Je lui lance un regard plein d’espoir. Il me faut une réponse. J’avais demandé à mon mari qui m’avait rétorqué un peu froidement, « ah, tu n’as pas le niveau pour parler avec des adultes quoi« . Snif. Un japonais, parfois, ça manque cruellement de tact. Elle feuillette le volume avec attention et soin, cherchant ce qui peut me gêner à ce point. Il est vrai que je suis par ailleurs fatiguée et que plus je travaille, moins je m’investis dans la langue locale.
– Hmm… Certains kanji et deux, trois expressions sont effectivement peu usités. Sinon, je crois, comment dire… Que l’auteur est poétique. Beaucoup de passages évoquent des ressentis. Tu y trouves des monologues intérieurs. C’est un peu décousu et sans doute dur à suivre pour un non-natif. Mais c’est un très bon entrainement.
Je range le manga.
Il est temps de passer aux choses sérieuses.
Je dois me pencher sur le cas d’Ichimura, pauvre salarié japonais qui a un graphique à présenter en réunion. Texte à trou et CD à écouter. Je me concentre. Bizarrement, le sujet me semble assez facile. Je résume l’écoute un peu incrédule. À vrai dire, je cherche le piège, parce que ça me semble limite suspect, cette facilité.
– Bravo ! Tu as tout compris. Tu n’as même pas pris de notes. Génial !
– Ahem, en fait, c’est-à-dire que j’ai oublié de prendre un stylo…
On travaille rapidement sur le vocabulaire. Je suis soulagée de voir que ce chapitre n’est pas aussi chiant que le premier. Pour être honnête, le japonais des affaires ce n’est pas ce qu’on trouve de plus passionnant. Elle ferme son carnet d’un petit coup sec, le visage satisfait.
– Pour la prochaine fois, tu vas t’entrainer à faire les deux styles de présentation.
– D’acc’.
– À la prochaine fois alors !
Elle commence à se lever. Je regarde la petite horloge sur le coin de la table, 18:16. Déjà ?! Je n’ai pas vu l’heure passer. Cela faisait très longtemps qu’un cours de japonais ne m’avait pas autant emballée. C’est une sensation agréable, qui m’insuffle un peu d’espoir.
Tout n’est pas perdu.
– Professeur, je crois… Je crois que je vais arrêter de me forcer pour le N1****. Je me demande si ce ne serait pas utile de repasser le N2 et tenter d’avoir le maximum de points !
– C’est une façon de penser intelligente.

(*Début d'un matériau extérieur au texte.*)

Transport, extracellular in Streptococcus agalactiae str Gottschalk 13227 (part 3 of 3)
Subsystem of AGORA2 Streptococcus agalactiae str Gottschalk 13227, a genome-scale metabolic model of Streptococcus agalactiae str Gottschalk 13227, version 2.01. It holds 474 reactions and 127 genes.

reaction | equation | compartment | EC | gene rule | PMID
beta-glucuronidase reaction product export Norverapamil | Norverapamil [cytosol] → Norverapamil [extracellular space] | several | - | - | -
transport of D-Glucuronate N-Hydroxylated Phenacetin Glucuronide | N-Hydroxylated Phenacetin Glucuronide [extracellular space] → N-Hydroxylated Phenacetin Glucuronide [cytosol] | several | - | 1105238.3.763_58.peg | -
beta-glucuronidase reaction product export N-Hydroxylated Phenacetin | N-Hydroxylated Phenacetin [cytosol] → N-Hydroxylated Phenacetin [extracellular space] | several | - | - | -
O2 transport in via diffusion | O2 [extracellular space] → O2 [cytosol] | several | - | - | -
transport of D-Glucuronate O-Desmethylepigalantamine Glucuronide | O-Desmethylepigalantamine Glucuronide [extracellular space] → O-Desmethylepigalantamine Glucuronide [cytosol] | several | - | 1105238.3.763_58.peg | -
beta-glucuronidase reaction product export O-Desmethylepigalantamine | O-Desmethylepigalantamine [cytosol] → O-Desmethylepigalantamine [extracellular space] | several | - | - | -
transport of D-Glucuronate O-Desmethylgalantamine Glucuronide | O-Desmethylgalantamine Glucuronide [extracellular space] → O-Desmethylgalantamine Glucuronide [cytosol] | several | - | 1105238.3.763_58.peg | -
beta-glucuronidase reaction product export O-Desmethylgalantamine | O-Desmethylgalantamine [cytosol] → O-Desmethylgalantamine [extracellular space] | several | - | - | -
transport of D-Glucuronate Etravarine Monohydroxylated Glucuronide (M7) | Etravarine Monohydroxylated Glucuronide (M7) [extracellular space] → Etravarine Monohydroxylated Glucuronide (M7) [cytosol] | several | - | 1105238.3.763_58.peg | -
beta-glucuronidase reaction product export Etravarine Monohydroxylated (M1  M2  M3) | Etravarine Monohydroxylated (M1, M2, M3) [cytosol] → Etravarine Monohydroxylated (M1, M2, M3) [extracellular space] | several | - | - | -
transport of D-Glucuronate Phenobarbital O-Glucuronide | Phenobarbital O-Glucuronide [extracellular space] → Phenobarbital O-Glucuronide [cytosol] | several | - | 1105238.3.763_58.peg | -
beta-glucuronidase reaction product export P-Hydroxyphenobarbital | P-Hydroxyphenobarbital [cytosol] → P-Hydroxyphenobarbital [extracellular space] | several | - | - | -
L-phenylalanine reversible transport via proton symport | H+ [extracellular space] + L-phenylalanine [extracellular space] ⇌ H+ [cytosol] + L-phenylalanine [cytosol] | several | - | - | -
transport of D-Glucuronate 3-(3-hydroxyphenyl)propionate glucuronide | 3-(3-Hydroxyphenyl)Propionate Glucuronide [extracellular space] → 3-(3-Hydroxyphenyl)Propionate Glucuronide [cytosol] | several | - | 1105238.3.763_58.peg | -
beta-glucuronidase reaction product export 3-(3-hydroxyphenyl)propionate | p-hydroxyphenylpropionic acid [cytosol] → p-hydroxyphenylpropionic acid [extracellular space] | several | - | - | -
transport of D-Glucuronate Phenacetin Glucuronide | Phenacetin Glucuronide [extracellular space] → Phenacetin Glucuronide [cytosol] | several | - | 1105238.3.763_58.peg | -
phosphate transport via ABC system | ATP [cytosol] + H2O [cytosol] + phosphate [extracellular space] → ADP [cytosol] + H+ [cytosol] + 2 phosphate [cytosol] | several | 3.6.3.27 | (SAG0210_RS115570 or SAG0210_RS119280) and (SAG0210_RS115575 or SAG0210_RS119275 or SAG0210_RS119270) and (SAG0210_RS119290 or SAG0210_RS115560) and (SAG0210_RS115565 or SAG0210_RS119285) | -
Pantothenate transport via ECF transporter | ATP [cytosol] + H2O [cytosol] + (R)-Pantothenate [extracellular space] → ADP [cytosol] + H+ [cytosol] + phosphate [cytosol] + (R)-Pantothenate [cytosol] | several | - | - | -
transport of D-Glucuronate Probenecid Acyl Beta-D-Glucuronide | Probenecid Acyl Beta-D-Glucuronide [extracellular space] → Probenecid Acyl Beta-D-Glucuronide [cytosol] | several | - | 1105238.3.763_58.peg | -
beta-glucuronidase reaction product export Probenecid | Probenecid [cytosol] → Probenecid [extracellular space] | several | - | - | -
transport of D-Glucuronate Prontosil Glucuronide | Prontosil Glucuronide [extracellular space] → Prontosil Glucuronide [cytosol] | several | - | 1105238.3.763_58.peg | -
beta-glucuronidase reaction product export Prontosil | Prontosil [cytosol] → Prontosil [extracellular space] | several | - | - | -
transport of D-Glucuronate Propranolol Glucuronide | Propranolol Glucuronide [extracellular space] → Propranolol Glucuronide [cytosol] | several | - | 1105238.3.763_58.peg | -
beta-glucuronidase reaction product export Propranolol | Propranolol [cytosol] → Propranolol [extracellular space] | several | - | - | -
L-proline transport via ABC system | ATP [cytosol] + H2O [cytosol] + L-proline [extracellular space] → ADP [cytosol] + H+ [cytosol] + phosphate [cytosol] + L-proline [cytosol] | several | - | SAG0210_RS120975 or SAG0210_RS0110980 | -
transport of D-Glucuronate Paroxetine Mii Glucuronide | Paroxetine Mii Glucuronide [extracellular space] → Paroxetine Mii Glucuronide [cytosol] | several | - | 1105238.3.763_58.peg | -
beta-glucuronidase reaction product export Paroxetine Mii | Paroxetine Mii [cytosol] → Paroxetine Mii [extracellular space] | several | - | - | -
transport of D-Glucuronate Paroxetine Mi Glucuronide | Paroxetine Mi Glucuronide [extracellular space] → Paroxetine Mi Glucuronide [cytosol] | several | - | 1105238.3.763_58.peg | -
beta-glucuronidase reaction product export Paroxetine Mi | Paroxetine Mi [cytosol] → Paroxetine Mi [extracellular space] | several | - | - | -
Putrescine-ABC transport | ATP [cytosol] + H2O [cytosol] + Putrescine [extracellular space] → ADP [cytosol] + H+ [cytosol] + phosphate [cytosol] + Putrescine [cytosol] | several | 3.6.3.31 | unknown gene and SAG0210_RS119865 and unknown gene and SAG0210_RS119875 and SAG0210_RS119880 and SAG0210_RS119870 and unknown gene | -
transport of D-Glucuronate pitavastatin-glucuronide | pitavastatin-glucuronide [extracellular space] → pitavastatin-glucuronide [cytosol] | several | - | 1105238.3.763_58.peg | -
beta-glucuronidase reaction product export pitavastatin | pitavastatin [cytosol] → pitavastatin [extracellular space] | several | - | - | -
transport of D-Glucuronate pravastatin glucuronide | pravastatin glucuronide [extracellular space] → pravastatin glucuronide [cytosol] | several | - | 1105238.3.763_58.peg | -
beta-glucuronidase reaction product export pravastatin | pravastatin [cytosol] → pravastatin [extracellular space] | several | - | - | -
Ubiquinone-8 uptake via ABC transporter | ATP [cytosol] + H2O [cytosol] + Ubiquinone-8 [extracellular space] → ADP [cytosol] + H+ [cytosol] + phosphate [cytosol] + Ubiquinone-8 [cytosol] | several | - | - | -
transport of D-Glucuronate Lactam N-Glucuronide Of R406 | Lactam N-Glucuronide Of R406 [extracellular space] → Lactam N-Glucuronide Of R406 [cytosol] | several | - | 1105238.3.763_58.peg | -
beta-glucuronidase reaction product export R406 | R406 [cytosol] → R406 [extracellular space] | several | - | - | -
transport of D-Glucuronate Glucuronide R529 | Glucuronide R529 [extracellular space] → Glucuronide R529 [cytosol] | several | - | 1105238.3.763_58.peg | -
beta-glucuronidase reaction product export R529 | R529 [cytosol] → R529 [extracellular space] | several | - | - | -
Transport of regorafenib-glucuronide | regorafenib-N-ß-glucuronide [extracellular space] → regorafenib-N-ß-glucuronide [cytosol] | several | - | 1105238.3.763_58.peg | -
beta-glucuronidase reaction product export regorafenib | Regorafenib [cytosol] → Regorafenib [extracellular space] | several | - | - | -
transport of D-Glucuronate Repaglinide Acyl-Beta-D-Glucuronide | Repaglinide Acyl-Beta-D-Glucuronide [extracellular space] → Repaglinide Acyl-Beta-D-Glucuronide [cytosol] | several | - | 1105238.3.763_58.peg | -
beta-glucuronidase reaction product export Repaglinide | Repaglinide [cytosol] → Repaglinide [extracellular space] | several | - | - | -
riboflavin transport in via proton symport reversible | H+ [extracellular space] + Riboflavin [extracellular space] ⇌ H+ [cytosol] + Riboflavin [cytosol] | several | - | SAG0210_RS114570 | -
transport of D-Glucuronate SKF 104557 Carbamyl Glucuronide | SKF 104557 Carbamyl Glucuronide [extracellular space] → SKF 104557 Carbamyl Glucuronide [cytosol] | several | - | 1105238.3.763_58.peg | -
beta-glucuronidase reaction product export SKF 104557  (N-Despropyl Ropinirole) | SKF 104557 (N-Despropyl Ropinirole) [cytosol] → SKF 104557 (N-Despropyl Ropinirole) [extracellular space] | several | - | - | -
transport of D-Glucuronate SKF 96990 Glucuronide | SKF 96990 Glucuronide [extracellular space] → SKF 96990 Glucuronide [cytosol] | several | - | 1105238.3.763_58.peg | -
beta-glucuronidase reaction product export SKF 96990 | SKF 96990 [cytosol] → SKF 96990 [extracellular space] | several | - | - | -
transport of D-Glucuronate SKF 89124 Glucuronide | SKF 89124 Glucuronide [extracellular space] → SKF 89124 Glucuronide [cytosol] | several | - | 1105238.3.763_58.peg | -
beta-glucuronidase reaction product export Hydroxy Ropinirole | Hydroxy Ropinirole [cytosol] → Hydroxy Ropinirole [extracellular space] | several | - | - | -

Je te crois capable de passer le N1, si tu le voulais, mais revoir les bases, c’est aussi plus motivant.
Ce petit bout de femme m’enseigne le japonais depuis presque deux ans. Elle est toujours bien habillée – en tailleur, reste de ses années en entreprise et sans doute de son passage dans la stricte société coréenne. Les cheveux courts, elle a toujours un maquillage discret et des bijoux assez chics. Elle est dévouée à la cause du japonais. Récemment, elle s’est même mise à bloguer. Avec passion même ! Je suis de loin ses articles réguliers sur la linguistique, l’anglais, mais aussi l’apprentissage du japonais… On s’incline.
18:39 Mon regard glisse sur les enseignes, les panneaux, les affiches. Depuis quand suis-je capable de comprendre sans prêter attention à la langue ? Je me surprends moi-même. Plus j’ai l’impression de régresser, plus je me débrouille. Mais dans mon esprit, le japonais me semble encore pour beaucoup tenir du hiéroglyphe indéchiffrable.
***
*Kpop : genre musical originaire de Corée du Sud (Korean Pop). Il recouvre principalement les genres dance-pop, pop ballad, électronique, rock, hip-hop et R&B.
**Kanas : syllabaires japonais, hiragana et katakana.
***Shogi : jeu de société combinatoire abstrait traditionnel japonais, se rapprochant du jeu d’échecs, et opposant deux joueurs.
****N1 : référence au JLPT, Japanese Language Proficiency Test, un examen d’aptitude en japonais divisé en 5 niveaux (N1 étant le plus élevé, N5 le plus faible), certifiant le niveau de locuteurs non-natifs.